(Dataset entries)
Protein in Glycine max: studied in [Hsieh 2001, Chiou 2010]; GmICHG (Q08IT7) [Suzuki 2006]
Natural substrates and products in Glycine max: the enzyme is important in flavonoid-mediated interactions of legumes with microbes [Suzuki 2006]
Substrates and products in Glycine max: 4-methylumbelliferyl-beta-D-glucopyranoside + H2O -> 4-methylumbelliferol + beta-D-glucose [Hsieh 2001]; arbutin + H2O -> 4-hydroxyphenol + beta-D-glucose [Hsieh 2001]; daidzein 7'-O-(6''-O-beta-D-malonyl-beta-D-glucoside) + H2O -> daidzein + 6-O-malonyl-beta-D-glucopyranose [Hsieh 2001, Suzuki 2006]; daidzein 7-O-(6-O-malonyl-beta-D-glucoside) + H2O -> daidzein + 6-O-malonyl-beta-D-glucopyranose [Hsieh 2001, Suzuki 2006]; daidzein 7-O-beta-D-glucopyranoside + H2O -> daidzein + beta-D-glucose [Hsieh 2001, Suzuki 2006]; daidzein-7-O-glucosyl-6''-O-malonate + H2O -> daidzein + 6-O-malonyl-beta-D-glucopyranose [Hsieh 2001]; esculin + H2O -> beta-D-glucose + esculetin [Hsieh 2001]; genistein-7-O-glucoside + H2O -> genistein + beta-D-glucose [Hsieh 2001]; genistein-7-O-glucosyl-6''-O-malonate + H2O -> genistein + beta-D-glucose-6-O-malonate [Hsieh 2001]; o-nitrophenyl-beta-D-glucopyranoside + H2O -> o-nitrophenol + beta-D-glucose [Hsieh 2001]; p-nitrophenyl-alpha-D-galactopyranoside + H2O -> p-nitrophenol + alpha-D-galactose [Hsieh 2001]; p-nitrophenyl-alpha-D-mannopyranoside + H2O -> p-nitrophenol + alpha-D-mannose [Hsieh 2001]; p-nitrophenyl-beta-D-galactopyranoside + H2O -> p-nitrophenol + beta-D-galactose [Hsieh 2001]; p-nitrophenyl-beta-D-glucopyranoside + H2O -> p-nitrophenol + beta-D-glucose [Hsieh 2001]; salicin + H2O -> beta-D-glucose + salicyl alcohol [Hsieh 2001]; genistein 7-O-(6''-O-malonyl-beta-D-glucoside) + H2O -> genistein + 6-O-malonyl-beta-D-glucose (preferred substrate) [Suzuki 2006]; genistein 7-O-beta-D-glucoside + H2O -> genistein + beta-D-glucose (low activity) [Suzuki 2006]; enzyme possesses strict specificity toward glucosyl isoflavones but not malonylglucosidic conjugates of isoflavones of soybean [Chiou 2010]
Metals and ions in Glycine max: Al3+ (inhibits activity) [Chiou 2010]; Hg2+ (inhibits activity) [Chiou 2010]
Inhibitors (-) in Glycine max: Ag+ (1 mM, 65% inhibition, 10 mM, complete inhibition, 50% inhibition at 14 mM in the presence of 250 mM beta-mercaptoethanol) [Hsieh 2001]; beta-mercaptoethanol (1.1 M, 50% inhibition) [Hsieh 2001]; glucono-delta-lactone (IC50: 24 mM) [Hsieh 2001]; Hg2+ (1 mM, 38% inhibition, 10 mM, 77% inhibition) [Hsieh 2001]; Hg2+ (89% inhibition at 0.1 mM) [Suzuki 2006]; no or poor effects by 0.1 mM of Co2+, Cu2+, Mg2+, Mn2+, Ni2+, Zn2+, or EDTA [Suzuki 2006]; glucose [Chiou 2010]; glucuronic acid [Chiou 2010]; mannose [Chiou 2010]
IC50 in Glycine max: 24 mM for glucono-delta-lactone (IC50: 24 mM) [Hsieh 2001]
KM in Glycine max: 0.054 mM for genistein-7-O-glucosyl-6''-O-malonate (40°C, pH 5.0) [Hsieh 2001]; 0.091 mM for daidzein-7-O-glucoside (40°C, pH 5.0) [Hsieh 2001]; 0.12 mM for daidzein-7-O-glucosyl-6''-O-malonate (40°C, pH 5.0) [Hsieh 2001]; 0.23 mM for 4-methylumbelliferyl-beta-D-glucopyranoside (40°C, pH 5.0) [Hsieh 2001]; 0.33 mM for genistein-7-O-glucoside (40°C, pH 5.0) [Hsieh 2001]; 0.84 mM for p-nitrophenyl-alpha-D-galactopyranoside (40°C, pH 5.0) [Hsieh 2001]; 1.3 mM for p-nitrophenyl-beta-D-glucopyranoside (40°C, pH 5.0) [Hsieh 2001]; 1.4 mM for o-nitrophenyl-beta-D-glucopyranoside (40°C, pH 5.0) [Hsieh 2001]; 3.5 mM for Salicin (40°C, pH 5.0) [Hsieh 2001]; 6.1 mM for arbutin (40°C, pH 5.0) [Hsieh 2001]; 8.8 mM for esculin (40°C, pH 5.0) [Hsieh 2001]; 9.9 mM for p-nitrophenyl-alpha-D-mannopyranoside (40°C, pH 5.0) [Hsieh 2001]; 13 mM for p-nitrophenyl-beta-D-galactopyranoside (40°C, pH 5.0) [Hsieh 2001]; 0.019 mM for daidzein 7'-O-(6''-O-beta-D-malonyl-beta-D-glucoside) (pH 7.0, 30°C) [Suzuki 2006]; 0.025 mM for genistein 7-O-(6''-O-malonyl-beta-D-glucoside) (pH 7.0, 30°C) [Suzuki 2006]; 0.025 mM for daidzein 7'-O-beta-D-glucoside (pH 7.0, 30°C) [Suzuki 2006]; 0.032 mM for genistein 7-O-beta-D-glucoside (pH 7.0, 30°C) [Suzuki 2006]
kcat in Glycine max: 0.02 s-1 for esculin (40°C, pH 5.0) [Hsieh 2001]; 0.05 s-1 for 4-methylumbelliferyl-beta-D-glucopyranoside (40°C, pH 5.0) [Hsieh 2001]; 0.1 s-1 for p-nitrophenyl-alpha-D-mannopyranoside (40°C, pH 5.0) [Hsieh 2001]; 0.11 s-1 for p-nitrophenyl-beta-D-glucopyranoside (40°C, pH 5.0) [Hsieh 2001]; 0.15 s-1 for arbutin (40°C, pH 5.0) [Hsieh 2001]; 0.21 s-1 for Salicin (40°C, pH 5.0) [Hsieh 2001]; 0.49 s-1 for p-nitrophenyl-alpha-D-galactopyranoside (40°C, pH 5.0) [Hsieh 2001]; 0.93 s-1 for p-nitrophenyl-beta-D-galactopyranoside (40°C, pH 5.0) [Hsieh 2001]; 1.4 s-1 for o-nitrophenyl-beta-D-glucopyranoside (40°C, pH 5.0) [Hsieh 2001]; 3.07 s-1 for daidzein-7-O-glucoside (40°C, pH 5.0) [Hsieh 2001]; 4.34 s-1 for daidzein 7'-O-(6''-O-beta-D-malonyl-beta-D-glucoside) (40°C, pH 5.0) [Hsieh 2001]; 4.38 s-1 for genistein-7-O-glucosyl-6''-O-malonate (40°C, pH 5.0) [Hsieh 2001]; 4.45 s-1 for genistein-7-O-glucoside (40°C, pH 5.0) [Hsieh 2001]; 13 s-1 for genistein 7-O-beta-D-glucoside (pH 7.0, 30°C) [Suzuki 2006]; 22 s-1 for daidzein 7'-O-beta-D-glucoside (pH 7.0, 30°C) [Suzuki 2006]; 46 s-1 for daidzein 7'-O-(6''-O-beta-D-malonyl-beta-D-glucoside) (pH 7.0, 30°C) [Suzuki 2006]; 98 s-1 for genistein 7-O-(6''-O-malonyl-beta-D-glucoside) (pH 7.0, 30°C) [Suzuki 2006]
Specific activity in Glycine max: 1340 µmol/min/mg [Hsieh 2001]; 660 µmol/min/mg (purified native enzyme) [Suzuki 2006]
Localisation in Glycine max: cell wall (especially of root hairs) [Suzuki 2006]; intercellular space (of seedling roots) [Suzuki 2006]
Source tissue in Glycine max: root [Hsieh 2001, Suzuki 2006]; no activity in hypocotyl and cotyledons [Suzuki 2006]; root hair [Suzuki 2006]; seedling [Suzuki 2006]
Post-translational modification in Glycine max: glycoprotein [Suzuki 2006]
Subunits in Glycine max: dimer (2 * 80000, SDS-PAGE) [Hsieh 2001]; dimer (2 * 58000, SDS-PAGE) [Suzuki 2006]; monomer (1* 75000, SDS-PAGE) [Chiou 2010]
Molecular weight in Glycine max: 80000 Da (2 * 80000, SDS-PAGE) [Hsieh 2001]; 165000 Da (native-PAGE) [Hsieh 2001]; 58000 Da (2 * 58000, SDS-PAGE) [Suzuki 2006]; 100000 Da (gel filtration) [Suzuki 2006]; 75000 Da (SDS-PAGE) [Chiou 2010]
pH optimum in Glycine max: 6 (at 30°C) [Hsieh 2001]; 7 (assay at) [Suzuki 2006]; 4.5 [Chiou 2010]
Temperature optimum in Glycine max: 30 °C [Hsieh 2001]; 30 °C (assay at) [Suzuki 2006]; 45 °C [Chiou 2010]
pH stability in Glycine max: 4-6 (about 80% of the relative activity at 45°C is retained at both pH 4.0 and 5.0. 5% activity at pH 3.5) [Chiou 2010]
Thermal stability in Glycine max: 50 °C (13% loss of activity after 45 min) [Hsieh 2001]; 30-70 °C (under pH 4.5, the relative activity of beta-glucosidase at 30°C and 60°C is about 44% and 40%. After incubation at 70°C and pH 4.5 for 1 h, beta-glucosidase still retains about 85% of its original activity) [Chiou 2010]
Storage in Glycine max: -20°C, 10% glycerol, at least six months, no loss of activity [Hsieh 2001]
Cloning in Glycine max: DNA and amino acid sequence determination and anaylsis, expression analysis by semi-quantitative RT-PCR, stable expression of the 35S-GmICHG:GFP fusion gene in Arabidopsis thaliana T87 cells using an Agrobacterium tumefaciens GV3101(pMP90) transformation system, phylogenetic analysis [Suzuki 2006]
Purification in Glycine max: ammonium sulfate, DEAE-Sephadex, CM-Sephadex [Hsieh 2001]; native enzyme from roots, 4199fold by ammonium sulfate fractionation, anion and cation exchange chromatography, hydrophobic interaction chromatography, gel filtration, and heparin affinity chromatography, to homogeneity [Suzuki 2006]; using CM-sepharose chromatography [Chiou 2010]
Names used in Glycine max: ICHG [Hsieh 2001, Suzuki 2006]; isoflavone conjugate-hydrolyzing beta-glucosidase [Suzuki 2006]; GmICHGis a member of glycoside hydrolase family 1 [Suzuki 2006]; beta-glucosidase [Chiou 2010]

▶ What is expected
Copy each line above where "optimum" appears.

▶ Exercise output
pH optimum in Glycine max: 6 (at 30°C) [Hsieh 2001]; 7 (assay at) [Suzuki 2006]; 4.5 [Chiou 2010]
Temperature optimum in Glycine max: 30 °C [Hsieh 2001]; 30 °C (assay at) [Suzuki 2006]; 45 °C [Chiou 2010]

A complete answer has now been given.